-- Opening Marker --

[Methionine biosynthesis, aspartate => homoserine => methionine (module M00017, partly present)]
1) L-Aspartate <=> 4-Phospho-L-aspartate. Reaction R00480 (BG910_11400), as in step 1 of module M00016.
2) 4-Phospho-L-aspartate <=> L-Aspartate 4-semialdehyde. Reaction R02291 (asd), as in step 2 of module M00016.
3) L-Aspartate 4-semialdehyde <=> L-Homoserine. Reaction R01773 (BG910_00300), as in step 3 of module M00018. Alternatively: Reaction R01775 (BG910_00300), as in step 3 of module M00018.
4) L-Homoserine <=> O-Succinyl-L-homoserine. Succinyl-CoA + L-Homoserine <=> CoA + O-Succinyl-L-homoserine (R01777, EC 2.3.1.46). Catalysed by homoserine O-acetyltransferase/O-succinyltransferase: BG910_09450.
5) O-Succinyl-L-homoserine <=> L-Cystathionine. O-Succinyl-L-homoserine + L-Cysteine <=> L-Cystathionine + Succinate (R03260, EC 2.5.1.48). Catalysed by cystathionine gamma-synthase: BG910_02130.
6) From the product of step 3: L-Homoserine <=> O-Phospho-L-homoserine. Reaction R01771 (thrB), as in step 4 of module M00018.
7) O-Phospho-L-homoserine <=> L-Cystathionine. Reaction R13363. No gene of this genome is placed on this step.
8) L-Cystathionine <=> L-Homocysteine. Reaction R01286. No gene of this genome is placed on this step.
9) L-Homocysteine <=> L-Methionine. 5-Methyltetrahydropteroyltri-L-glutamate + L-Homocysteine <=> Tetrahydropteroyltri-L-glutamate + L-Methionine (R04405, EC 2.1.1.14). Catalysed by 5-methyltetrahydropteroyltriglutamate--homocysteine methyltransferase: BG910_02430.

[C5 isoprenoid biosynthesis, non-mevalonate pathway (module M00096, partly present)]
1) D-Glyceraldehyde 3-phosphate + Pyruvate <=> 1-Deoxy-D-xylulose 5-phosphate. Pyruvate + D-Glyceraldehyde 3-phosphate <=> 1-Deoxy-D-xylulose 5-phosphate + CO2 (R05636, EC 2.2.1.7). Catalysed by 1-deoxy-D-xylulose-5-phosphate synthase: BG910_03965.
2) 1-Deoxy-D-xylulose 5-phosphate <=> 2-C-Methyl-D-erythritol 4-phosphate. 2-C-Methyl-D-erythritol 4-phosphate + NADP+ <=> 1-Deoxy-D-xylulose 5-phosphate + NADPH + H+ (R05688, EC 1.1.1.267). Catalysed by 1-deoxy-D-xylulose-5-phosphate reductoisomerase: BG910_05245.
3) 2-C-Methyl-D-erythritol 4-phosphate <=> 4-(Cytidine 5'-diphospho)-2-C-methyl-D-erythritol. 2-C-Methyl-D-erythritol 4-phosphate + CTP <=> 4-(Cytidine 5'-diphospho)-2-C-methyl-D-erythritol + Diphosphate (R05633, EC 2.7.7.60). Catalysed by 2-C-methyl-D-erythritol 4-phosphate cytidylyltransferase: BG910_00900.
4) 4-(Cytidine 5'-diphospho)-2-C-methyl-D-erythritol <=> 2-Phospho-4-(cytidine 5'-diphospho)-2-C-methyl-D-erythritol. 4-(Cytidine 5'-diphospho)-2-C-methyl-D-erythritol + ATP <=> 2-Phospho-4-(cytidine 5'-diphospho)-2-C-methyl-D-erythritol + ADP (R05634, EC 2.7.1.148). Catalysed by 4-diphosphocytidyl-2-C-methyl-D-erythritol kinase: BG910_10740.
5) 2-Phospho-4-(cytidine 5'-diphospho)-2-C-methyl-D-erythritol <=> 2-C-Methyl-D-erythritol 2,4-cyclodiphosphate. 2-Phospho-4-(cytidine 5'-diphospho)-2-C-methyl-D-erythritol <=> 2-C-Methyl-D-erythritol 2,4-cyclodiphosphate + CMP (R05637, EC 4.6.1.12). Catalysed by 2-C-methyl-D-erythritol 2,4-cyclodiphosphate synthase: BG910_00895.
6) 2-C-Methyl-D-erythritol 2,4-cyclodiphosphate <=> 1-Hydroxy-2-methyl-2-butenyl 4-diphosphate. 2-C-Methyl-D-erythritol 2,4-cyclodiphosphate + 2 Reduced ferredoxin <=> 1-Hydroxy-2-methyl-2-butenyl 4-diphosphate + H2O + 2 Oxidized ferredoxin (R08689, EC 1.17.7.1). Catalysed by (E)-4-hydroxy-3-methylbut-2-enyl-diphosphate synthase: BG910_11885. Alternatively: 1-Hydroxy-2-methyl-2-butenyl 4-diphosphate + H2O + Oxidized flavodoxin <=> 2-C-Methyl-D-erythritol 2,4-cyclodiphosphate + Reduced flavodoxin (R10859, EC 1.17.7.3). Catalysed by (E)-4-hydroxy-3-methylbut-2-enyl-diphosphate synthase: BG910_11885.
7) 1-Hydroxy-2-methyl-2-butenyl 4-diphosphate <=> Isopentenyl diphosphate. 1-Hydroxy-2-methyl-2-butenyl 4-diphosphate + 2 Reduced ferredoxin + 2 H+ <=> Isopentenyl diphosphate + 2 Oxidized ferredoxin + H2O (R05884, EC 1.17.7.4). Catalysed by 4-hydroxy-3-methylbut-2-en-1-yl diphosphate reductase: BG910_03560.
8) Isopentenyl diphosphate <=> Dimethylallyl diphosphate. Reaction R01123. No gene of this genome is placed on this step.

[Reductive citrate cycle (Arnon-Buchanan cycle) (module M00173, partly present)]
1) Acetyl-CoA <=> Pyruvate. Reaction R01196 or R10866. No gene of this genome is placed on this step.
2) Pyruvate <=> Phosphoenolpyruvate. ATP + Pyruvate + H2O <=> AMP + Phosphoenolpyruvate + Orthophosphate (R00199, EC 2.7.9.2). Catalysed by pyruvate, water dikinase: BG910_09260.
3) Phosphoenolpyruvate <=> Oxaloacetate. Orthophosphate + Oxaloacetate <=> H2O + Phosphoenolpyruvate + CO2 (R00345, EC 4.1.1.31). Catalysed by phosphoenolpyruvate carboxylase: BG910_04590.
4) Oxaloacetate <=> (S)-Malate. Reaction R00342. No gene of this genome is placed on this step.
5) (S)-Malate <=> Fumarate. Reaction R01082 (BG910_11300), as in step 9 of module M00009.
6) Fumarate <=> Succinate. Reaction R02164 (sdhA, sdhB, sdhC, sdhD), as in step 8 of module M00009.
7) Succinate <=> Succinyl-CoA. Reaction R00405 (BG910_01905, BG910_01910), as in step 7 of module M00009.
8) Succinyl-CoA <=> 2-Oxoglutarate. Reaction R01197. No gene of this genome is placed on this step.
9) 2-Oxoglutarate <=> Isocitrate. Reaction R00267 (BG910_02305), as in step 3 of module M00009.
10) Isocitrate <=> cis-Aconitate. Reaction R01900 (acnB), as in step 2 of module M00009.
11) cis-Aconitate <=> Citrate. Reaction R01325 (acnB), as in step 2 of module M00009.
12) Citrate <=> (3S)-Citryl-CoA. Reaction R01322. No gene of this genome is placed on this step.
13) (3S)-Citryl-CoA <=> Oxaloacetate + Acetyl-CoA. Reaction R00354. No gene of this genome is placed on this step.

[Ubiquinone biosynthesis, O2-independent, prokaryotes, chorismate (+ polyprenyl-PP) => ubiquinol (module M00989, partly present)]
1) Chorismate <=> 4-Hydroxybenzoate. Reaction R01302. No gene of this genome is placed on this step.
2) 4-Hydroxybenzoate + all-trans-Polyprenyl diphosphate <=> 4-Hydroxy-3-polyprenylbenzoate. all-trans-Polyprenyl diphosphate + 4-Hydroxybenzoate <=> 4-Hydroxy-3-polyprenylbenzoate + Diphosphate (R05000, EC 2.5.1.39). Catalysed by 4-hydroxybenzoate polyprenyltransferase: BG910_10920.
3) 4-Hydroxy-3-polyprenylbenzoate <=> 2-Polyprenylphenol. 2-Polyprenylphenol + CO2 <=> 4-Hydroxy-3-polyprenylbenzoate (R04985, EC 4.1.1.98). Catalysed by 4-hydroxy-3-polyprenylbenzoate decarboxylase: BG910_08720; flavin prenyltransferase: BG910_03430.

-- Closing Marker --

◆ **WORK REQUEST**:
Given the records above, return exactly the lines starting at the line containing "6) Fumarate <=>" and ending at the line containing "11) cis-Aconitate <=>", including both.

◆ **FINISHED EXERCISE**:
6) Fumarate <=> Succinate. Reaction R02164 (sdhA, sdhB, sdhC, sdhD), as in step 8 of module M00009.
7) Succinate <=> Succinyl-CoA. Reaction R00405 (BG910_01905, BG910_01910), as in step 7 of module M00009.
8) Succinyl-CoA <=> 2-Oxoglutarate. Reaction R01197. No gene of this genome is placed on this step.
9) 2-Oxoglutarate <=> Isocitrate. Reaction R00267 (BG910_02305), as in step 3 of module M00009.
10) Isocitrate <=> cis-Aconitate. Reaction R01900 (acnB), as in step 2 of module M00009.
11) cis-Aconitate <=> Citrate. Reaction R01325 (acnB), as in step 2 of module M00009.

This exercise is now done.